(WHAT IS NEEDED):
Would you give the entries below again in full, exactly as they stand?

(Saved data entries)
31. Acyl-[acyl-carrier-protein] synthetase  (n-C18:0), EC 6.2.1.20
   Acyl carrier protein + ATP + Octadecanoate (n-C18:0) → AMP + Octadecanoyl-ACP (n-C18:0ACP) + Diphosphate  (cytosol)
   Genes: WP_012875221.1

32. Acyl-[acyl-carrier-protein] synthetase  (n-C12:0), EC 6.2.1.
   Acyl carrier protein + ATP + Dodecanoate (n-C12:0) → AMP + Dodecanoyl-ACP (n-C12:0ACP) + Diphosphate  (cytosol)
   Genes: WP_012875221.1

33. 3-oxoacyl-[acyl-carrier-protein] synthase (n-C14:0), EC 2.3.1.86
   Dodecanoyl-ACP (n-C12:0ACP) + H+ + Malonyl-[acyl-carrier protein] → 3-Oxotetradecanoyl-[acyl-carrier protein] + Acyl carrier protein + CO2  (cytosol)
   Genes: WP_012873979.1 or WP_012875300.1 or WP_012875585.1

34. 3-oxoacyl-[acyl-carrier-protein] reductase (n-C14:0), EC 2.3.1.86
   3-Oxotetradecanoyl-[acyl-carrier protein] + H+ + NADPH ⇌ (R)-3-Hydroxytetradecanoyl-[acyl-carrier protein] + NADP+  (cytosol)
   Genes: WP_012873970.1 or WP_012874408.1 or WP_012875388.1 or WP_012876437.1

35. Acyl-[acyl-carrier-protein] synthetase  (n-C10:0), EC 6.2.1.20
   Acyl carrier protein + ATP + Decanoate (n-C10:0) → AMP + Decanoyl-ACP (n-C10:0ACP) + Diphosphate  (cytosol)
   Genes: WP_012875221.1

36. 3-oxoacyl-[acyl-carrier-protein] synthase (n-C12:0), EC 2.3.1.86
   Decanoyl-ACP (n-C10:0ACP) + H+ + Malonyl-[acyl-carrier protein] → 3-Oxododecanoyl-[acyl-carrier protein] + Acyl carrier protein + CO2  (cytosol)
   Genes: WP_012873979.1 or WP_012875300.1 or WP_012875585.1

37. 3-oxoacyl-[acyl-carrier-protein] reductase (n-C12:0), EC 2.3.1.86
   3-Oxododecanoyl-[acyl-carrier protein] + H+ + NADPH ⇌ (R)-3-Hydroxydodecanoyl-[acyl-carrier protein] + NADP+  (cytosol)
   Genes: WP_012873970.1 or WP_012874408.1 or WP_012875388.1 or WP_012876437.1

38. Acyl-[acyl-carrier-protein] synthetase  (n-C8:0), EC 6.2.1.
   Acyl carrier protein + ATP + Octanoate (n-C8:0) → AMP + Octanoyl-ACP (n-C8:0ACP) + Diphosphate  (cytosol)
   Genes: WP_012875221.1

39. 3-oxoacyl-[acyl-carrier-protein] synthase (n-C10:0), EC 2.3.1.86
   H+ + Malonyl-[acyl-carrier protein] + Octanoyl-ACP (n-C8:0ACP) → 3-Oxodecanoyl-[acyl-carrier protein] + Acyl carrier protein + CO2  (cytosol)
   Genes: WP_012873979.1 or WP_012875300.1 or WP_012875585.1

40. 3-oxoacyl-[acyl-carrier-protein] reductase (n-C10:0), EC 2.3.1.86
   3-Oxodecanoyl-[acyl-carrier protein] + H+ + NADPH ⇌ (R)-3-Hydroxydecanoyl-[acyl-carrier protein] + NADP+  (cytosol)
   Genes: WP_012873970.1 or WP_012874408.1 or WP_012875388.1 or WP_012876437.1

41. 3-hydroxyacyl-[acyl-carrier-protein] dehydratase (n-C10:0), EC 4.2.1.59
   (R)-3-Hydroxydecanoyl-[acyl-carrier protein] → H2O + Trans-Dec-2-enoyl-[acyl-carrier protein]  (cytosol)

42. Trans-2-decenoyl-ACP isomerase
   Trans-Dec-2-enoyl-[acyl-carrier protein] ⇌ Cis-dec-3-enoyl-[acyl-carrier protein] (n-C10:1)  (cytosol)

43. 3-oxoacyl-[acyl-carrier-protein] synthase (n-C12:1), EC 2.3.1.41
   Cis-dec-3-enoyl-[acyl-carrier protein] (n-C10:1) + H+ + Malonyl-[acyl-carrier protein] → 3-oxo-cis-dodec-5-enoyl-[acyl-carrier protein] + Acyl carrier protein + CO2  (cytosol)
   Genes: WP_012875300.1 or WP_012875585.1

44. 3-oxoacyl-[acyl-carrier-protein] reductase (n-C12:1), EC 1.1.1.100
   3-oxo-cis-dodec-5-enoyl-[acyl-carrier protein] + H+ + NADPH → (R)-3-hydroxy-cis-dodec-5-enoyl-[acyl-carrier protein] + NADP+  (cytosol)
   Genes: WP_012873970.1 or WP_012874408.1 or WP_012875388.1 or WP_012876437.1

45. 3-hydroxyacyl-[acyl-carrier-protein] dehydratase (n-C12:1), EC 4.2.1.61
   (R)-3-hydroxy-cis-dodec-5-enoyl-[acyl-carrier protein] → H2O + Trans-3-cis-5-dodecenoyl-[acyl-carrier protein]  (cytosol)

46. Enoyl-[acyl-carrier-protein] reductase (NADH) (n-C12:1), EC 1.3.1.9
   H+ + NADH + Trans-3-cis-5-dodecenoyl-[acyl-carrier protein] → Cis-dodec-5-enoyl-[acyl-carrier protein] (n-C12:1) + NAD+  (cytosol)

47. 3-oxoacyl-[acyl-carrier-protein] synthase (n-C14:1), EC 2.3.1.41
   Cis-dodec-5-enoyl-[acyl-carrier protein] (n-C12:1) + H+ + Malonyl-[acyl-carrier protein] → 3-oxo-cis-myristol-7-eoyl-[acyl-carrier protein] + Acyl carrier protein + CO2  (cytosol)
   Genes: WP_012875300.1 or WP_012875585.1

48. 3-oxoacyl-[acyl-carrier-protein] reductase (n-C14:1), EC 1.1.1.100
   3-oxo-cis-myristol-7-eoyl-[acyl-carrier protein] + H+ + NADPH → (R)-3-hydroxy-cis-myristol-7-eoyl-[acyl-carrier protein] + NADP+  (cytosol)
   Genes: WP_012873970.1 or WP_012874408.1 or WP_012875388.1 or WP_012876437.1

49. 3-hydroxyacyl-[acyl-carrier-protein] dehydratase (n-C14:1), EC 4.2.1.61
   (R)-3-hydroxy-cis-myristol-7-eoyl-[acyl-carrier protein] → H2O + Trans-3-cis-7-myristoleoyl-[acyl-carrier protein]  (cytosol)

(TASK SOLUTION):
31. Acyl-[acyl-carrier-protein] synthetase  (n-C18:0), EC 6.2.1.20
   Acyl carrier protein + ATP + Octadecanoate (n-C18:0) → AMP + Octadecanoyl-ACP (n-C18:0ACP) + Diphosphate  (cytosol)
   Genes: WP_012875221.1

32. Acyl-[acyl-carrier-protein] synthetase  (n-C12:0), EC 6.2.1.
   Acyl carrier protein + ATP + Dodecanoate (n-C12:0) → AMP + Dodecanoyl-ACP (n-C12:0ACP) + Diphosphate  (cytosol)
   Genes: WP_012875221.1

33. 3-oxoacyl-[acyl-carrier-protein] synthase (n-C14:0), EC 2.3.1.86
   Dodecanoyl-ACP (n-C12:0ACP) + H+ + Malonyl-[acyl-carrier protein] → 3-Oxotetradecanoyl-[acyl-carrier protein] + Acyl carrier protein + CO2  (cytosol)
   Genes: WP_012873979.1 or WP_012875300.1 or WP_012875585.1

34. 3-oxoacyl-[acyl-carrier-protein] reductase (n-C14:0), EC 2.3.1.86
   3-Oxotetradecanoyl-[acyl-carrier protein] + H+ + NADPH ⇌ (R)-3-Hydroxytetradecanoyl-[acyl-carrier protein] + NADP+  (cytosol)
   Genes: WP_012873970.1 or WP_012874408.1 or WP_012875388.1 or WP_012876437.1

35. Acyl-[acyl-carrier-protein] synthetase  (n-C10:0), EC 6.2.1.20
   Acyl carrier protein + ATP + Decanoate (n-C10:0) → AMP + Decanoyl-ACP (n-C10:0ACP) + Diphosphate  (cytosol)
   Genes: WP_012875221.1

36. 3-oxoacyl-[acyl-carrier-protein] synthase (n-C12:0), EC 2.3.1.86
   Decanoyl-ACP (n-C10:0ACP) + H+ + Malonyl-[acyl-carrier protein] → 3-Oxododecanoyl-[acyl-carrier protein] + Acyl carrier protein + CO2  (cytosol)
   Genes: WP_012873979.1 or WP_012875300.1 or WP_012875585.1

37. 3-oxoacyl-[acyl-carrier-protein] reductase (n-C12:0), EC 2.3.1.86
   3-Oxododecanoyl-[acyl-carrier protein] + H+ + NADPH ⇌ (R)-3-Hydroxydodecanoyl-[acyl-carrier protein] + NADP+  (cytosol)
   Genes: WP_012873970.1 or WP_012874408.1 or WP_012875388.1 or WP_012876437.1

38. Acyl-[acyl-carrier-protein] synthetase  (n-C8:0), EC 6.2.1.
   Acyl carrier protein + ATP + Octanoate (n-C8:0) → AMP + Octanoyl-ACP (n-C8:0ACP) + Diphosphate  (cytosol)
   Genes: WP_012875221.1

39. 3-oxoacyl-[acyl-carrier-protein] synthase (n-C10:0), EC 2.3.1.86
   H+ + Malonyl-[acyl-carrier protein] + Octanoyl-ACP (n-C8:0ACP) → 3-Oxodecanoyl-[acyl-carrier protein] + Acyl carrier protein + CO2  (cytosol)
   Genes: WP_012873979.1 or WP_012875300.1 or WP_012875585.1

40. 3-oxoacyl-[acyl-carrier-protein] reductase (n-C10:0), EC 2.3.1.86
   3-Oxodecanoyl-[acyl-carrier protein] + H+ + NADPH ⇌ (R)-3-Hydroxydecanoyl-[acyl-carrier protein] + NADP+  (cytosol)
   Genes: WP_012873970.1 or WP_012874408.1 or WP_012875388.1 or WP_012876437.1

41. 3-hydroxyacyl-[acyl-carrier-protein] dehydratase (n-C10:0), EC 4.2.1.59
   (R)-3-Hydroxydecanoyl-[acyl-carrier protein] → H2O + Trans-Dec-2-enoyl-[acyl-carrier protein]  (cytosol)

42. Trans-2-decenoyl-ACP isomerase
   Trans-Dec-2-enoyl-[acyl-carrier protein] ⇌ Cis-dec-3-enoyl-[acyl-carrier protein] (n-C10:1)  (cytosol)

43. 3-oxoacyl-[acyl-carrier-protein] synthase (n-C12:1), EC 2.3.1.41
   Cis-dec-3-enoyl-[acyl-carrier protein] (n-C10:1) + H+ + Malonyl-[acyl-carrier protein] → 3-oxo-cis-dodec-5-enoyl-[acyl-carrier protein] + Acyl carrier protein + CO2  (cytosol)
   Genes: WP_012875300.1 or WP_012875585.1

44. 3-oxoacyl-[acyl-carrier-protein] reductase (n-C12:1), EC 1.1.1.100
   3-oxo-cis-dodec-5-enoyl-[acyl-carrier protein] + H+ + NADPH → (R)-3-hydroxy-cis-dodec-5-enoyl-[acyl-carrier protein] + NADP+  (cytosol)
   Genes: WP_012873970.1 or WP_012874408.1 or WP_012875388.1 or WP_012876437.1

45. 3-hydroxyacyl-[acyl-carrier-protein] dehydratase (n-C12:1), EC 4.2.1.61
   (R)-3-hydroxy-cis-dodec-5-enoyl-[acyl-carrier protein] → H2O + Trans-3-cis-5-dodecenoyl-[acyl-carrier protein]  (cytosol)

46. Enoyl-[acyl-carrier-protein] reductase (NADH) (n-C12:1), EC 1.3.1.9
   H+ + NADH + Trans-3-cis-5-dodecenoyl-[acyl-carrier protein] → Cis-dodec-5-enoyl-[acyl-carrier protein] (n-C12:1) + NAD+  (cytosol)

47. 3-oxoacyl-[acyl-carrier-protein] synthase (n-C14:1), EC 2.3.1.41
   Cis-dodec-5-enoyl-[acyl-carrier protein] (n-C12:1) + H+ + Malonyl-[acyl-carrier protein] → 3-oxo-cis-myristol-7-eoyl-[acyl-carrier protein] + Acyl carrier protein + CO2  (cytosol)
   Genes: WP_012875300.1 or WP_012875585.1

48. 3-oxoacyl-[acyl-carrier-protein] reductase (n-C14:1), EC 1.1.1.100
   3-oxo-cis-myristol-7-eoyl-[acyl-carrier protein] + H+ + NADPH → (R)-3-hydroxy-cis-myristol-7-eoyl-[acyl-carrier protein] + NADP+  (cytosol)
   Genes: WP_012873970.1 or WP_012874408.1 or WP_012875388.1 or WP_012876437.1

49. 3-hydroxyacyl-[acyl-carrier-protein] dehydratase (n-C14:1), EC 4.2.1.61
   (R)-3-hydroxy-cis-myristol-7-eoyl-[acyl-carrier protein] → H2O + Trans-3-cis-7-myristoleoyl-[acyl-carrier protein]  (cytosol)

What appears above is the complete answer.